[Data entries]
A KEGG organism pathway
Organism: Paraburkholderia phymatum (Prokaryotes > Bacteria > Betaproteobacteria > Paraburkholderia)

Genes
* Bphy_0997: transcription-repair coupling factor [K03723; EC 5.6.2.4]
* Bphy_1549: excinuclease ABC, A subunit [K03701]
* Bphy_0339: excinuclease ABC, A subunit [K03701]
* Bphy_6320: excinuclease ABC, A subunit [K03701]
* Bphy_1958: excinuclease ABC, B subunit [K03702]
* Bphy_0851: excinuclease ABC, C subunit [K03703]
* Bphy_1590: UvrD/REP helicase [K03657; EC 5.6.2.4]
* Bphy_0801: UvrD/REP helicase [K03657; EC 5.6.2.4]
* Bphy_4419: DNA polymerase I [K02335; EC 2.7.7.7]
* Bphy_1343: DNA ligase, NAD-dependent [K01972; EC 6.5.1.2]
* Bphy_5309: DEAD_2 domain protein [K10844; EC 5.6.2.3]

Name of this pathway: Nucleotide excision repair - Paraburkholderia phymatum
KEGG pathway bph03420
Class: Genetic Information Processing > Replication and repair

* * *

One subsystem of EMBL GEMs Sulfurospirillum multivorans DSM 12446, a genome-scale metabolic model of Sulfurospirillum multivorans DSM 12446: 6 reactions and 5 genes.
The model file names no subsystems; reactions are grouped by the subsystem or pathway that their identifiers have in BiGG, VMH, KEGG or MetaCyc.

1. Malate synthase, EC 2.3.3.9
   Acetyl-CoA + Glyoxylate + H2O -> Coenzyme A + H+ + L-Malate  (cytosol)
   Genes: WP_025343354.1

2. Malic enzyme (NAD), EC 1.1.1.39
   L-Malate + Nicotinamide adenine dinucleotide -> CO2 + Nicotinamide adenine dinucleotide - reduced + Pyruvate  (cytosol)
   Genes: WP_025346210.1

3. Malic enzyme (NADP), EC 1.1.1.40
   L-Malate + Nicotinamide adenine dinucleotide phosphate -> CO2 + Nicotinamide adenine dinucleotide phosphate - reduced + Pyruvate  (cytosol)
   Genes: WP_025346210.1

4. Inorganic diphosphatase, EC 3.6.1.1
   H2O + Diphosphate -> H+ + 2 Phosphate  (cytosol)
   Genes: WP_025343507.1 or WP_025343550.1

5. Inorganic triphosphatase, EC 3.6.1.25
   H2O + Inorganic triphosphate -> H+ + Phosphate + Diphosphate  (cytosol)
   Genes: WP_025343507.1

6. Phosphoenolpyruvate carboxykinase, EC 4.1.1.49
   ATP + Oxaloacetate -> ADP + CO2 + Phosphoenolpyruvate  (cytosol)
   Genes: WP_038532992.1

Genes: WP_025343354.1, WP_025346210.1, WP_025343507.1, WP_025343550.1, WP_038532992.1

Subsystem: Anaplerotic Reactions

==

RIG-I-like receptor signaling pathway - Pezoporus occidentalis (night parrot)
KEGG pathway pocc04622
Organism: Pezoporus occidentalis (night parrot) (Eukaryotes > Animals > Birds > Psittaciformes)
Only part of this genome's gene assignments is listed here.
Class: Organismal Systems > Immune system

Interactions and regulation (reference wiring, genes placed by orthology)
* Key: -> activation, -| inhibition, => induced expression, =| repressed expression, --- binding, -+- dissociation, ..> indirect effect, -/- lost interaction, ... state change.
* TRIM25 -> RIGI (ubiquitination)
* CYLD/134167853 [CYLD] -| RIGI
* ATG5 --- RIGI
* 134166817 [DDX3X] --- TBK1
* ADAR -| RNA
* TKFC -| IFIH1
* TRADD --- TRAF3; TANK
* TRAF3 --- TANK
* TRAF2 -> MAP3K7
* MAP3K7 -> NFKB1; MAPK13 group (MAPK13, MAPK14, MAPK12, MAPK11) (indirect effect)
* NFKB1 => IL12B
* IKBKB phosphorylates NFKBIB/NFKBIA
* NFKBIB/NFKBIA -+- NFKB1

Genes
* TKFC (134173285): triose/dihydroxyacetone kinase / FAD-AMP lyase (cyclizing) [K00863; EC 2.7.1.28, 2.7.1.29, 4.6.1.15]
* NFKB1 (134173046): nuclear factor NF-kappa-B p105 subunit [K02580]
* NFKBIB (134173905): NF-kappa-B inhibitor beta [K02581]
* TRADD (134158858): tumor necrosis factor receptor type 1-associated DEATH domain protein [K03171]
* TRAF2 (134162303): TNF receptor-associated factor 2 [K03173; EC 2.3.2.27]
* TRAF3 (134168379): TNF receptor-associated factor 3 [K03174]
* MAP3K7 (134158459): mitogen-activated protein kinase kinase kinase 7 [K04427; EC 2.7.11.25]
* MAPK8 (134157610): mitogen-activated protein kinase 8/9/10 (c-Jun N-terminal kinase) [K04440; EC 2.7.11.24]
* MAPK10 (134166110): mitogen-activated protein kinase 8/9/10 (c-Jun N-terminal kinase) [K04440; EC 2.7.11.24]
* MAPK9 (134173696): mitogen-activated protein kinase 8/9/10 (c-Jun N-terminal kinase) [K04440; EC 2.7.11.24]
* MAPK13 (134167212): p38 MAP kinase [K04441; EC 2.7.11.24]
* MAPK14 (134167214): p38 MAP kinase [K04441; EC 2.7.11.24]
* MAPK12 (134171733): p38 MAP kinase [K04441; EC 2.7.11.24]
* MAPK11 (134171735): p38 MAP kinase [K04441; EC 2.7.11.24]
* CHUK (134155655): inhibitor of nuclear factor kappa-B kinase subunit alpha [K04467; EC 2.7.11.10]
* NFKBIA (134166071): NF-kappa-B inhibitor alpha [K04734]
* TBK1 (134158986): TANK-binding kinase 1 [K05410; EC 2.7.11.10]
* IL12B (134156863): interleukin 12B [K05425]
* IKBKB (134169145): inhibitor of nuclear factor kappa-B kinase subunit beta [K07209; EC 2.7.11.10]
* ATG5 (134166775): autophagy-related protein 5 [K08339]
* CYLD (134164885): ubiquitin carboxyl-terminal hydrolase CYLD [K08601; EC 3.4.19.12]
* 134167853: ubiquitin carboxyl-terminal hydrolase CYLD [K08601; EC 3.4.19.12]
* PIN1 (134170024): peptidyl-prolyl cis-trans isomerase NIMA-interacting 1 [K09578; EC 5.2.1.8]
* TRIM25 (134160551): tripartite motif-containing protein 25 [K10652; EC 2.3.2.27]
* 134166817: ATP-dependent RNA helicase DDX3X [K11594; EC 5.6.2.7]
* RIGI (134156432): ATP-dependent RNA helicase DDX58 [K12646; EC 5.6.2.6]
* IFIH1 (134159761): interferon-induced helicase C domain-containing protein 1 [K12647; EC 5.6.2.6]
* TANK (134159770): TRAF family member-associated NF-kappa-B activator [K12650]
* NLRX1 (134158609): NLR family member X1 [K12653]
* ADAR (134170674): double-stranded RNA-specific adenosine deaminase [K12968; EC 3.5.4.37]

#### What is being asked
There is a line with "A KEGG organism pathway" and a line with "[K01972; EC 6.5.1.2]" above. Copy exactly those two lines and all lines between them, with nothing else.

#### Task result
A KEGG organism pathway
Organism: Paraburkholderia phymatum (Prokaryotes > Bacteria > Betaproteobacteria > Paraburkholderia)

Genes
* Bphy_0997: transcription-repair coupling factor [K03723; EC 5.6.2.4]
* Bphy_1549: excinuclease ABC, A subunit [K03701]
* Bphy_0339: excinuclease ABC, A subunit [K03701]
* Bphy_6320: excinuclease ABC, A subunit [K03701]
* Bphy_1958: excinuclease ABC, B subunit [K03702]
* Bphy_0851: excinuclease ABC, C subunit [K03703]
* Bphy_1590: UvrD/REP helicase [K03657; EC 5.6.2.4]
* Bphy_0801: UvrD/REP helicase [K03657; EC 5.6.2.4]
* Bphy_4419: DNA polymerase I [K02335; EC 2.7.7.7]
* Bphy_1343: DNA ligase, NAD-dependent [K01972; EC 6.5.1.2]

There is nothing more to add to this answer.